Top of Dataset excerpts

Organism: Chenopodium quinoa
Source: MapMan bin assignment (PLAZA 5.0)

Genes assigned to this bin (3):
- AUR62024372
- AUR62017376
- LOC110707216 (protein cornichon homolog 1-like)

MapMan bin: Vesicle trafficking > ER export trafficking > protein cargo receptor activities > membrane protein cargo receptor (CNIH)
Identifier: 22.1.2.2
Parent terms: is a Vesicle trafficking > ER export trafficking > protein cargo receptor activities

Bottom of Dataset excerpts

Across the whole listing, how many lines contain the string "trafficking"? Give the number and no more.

2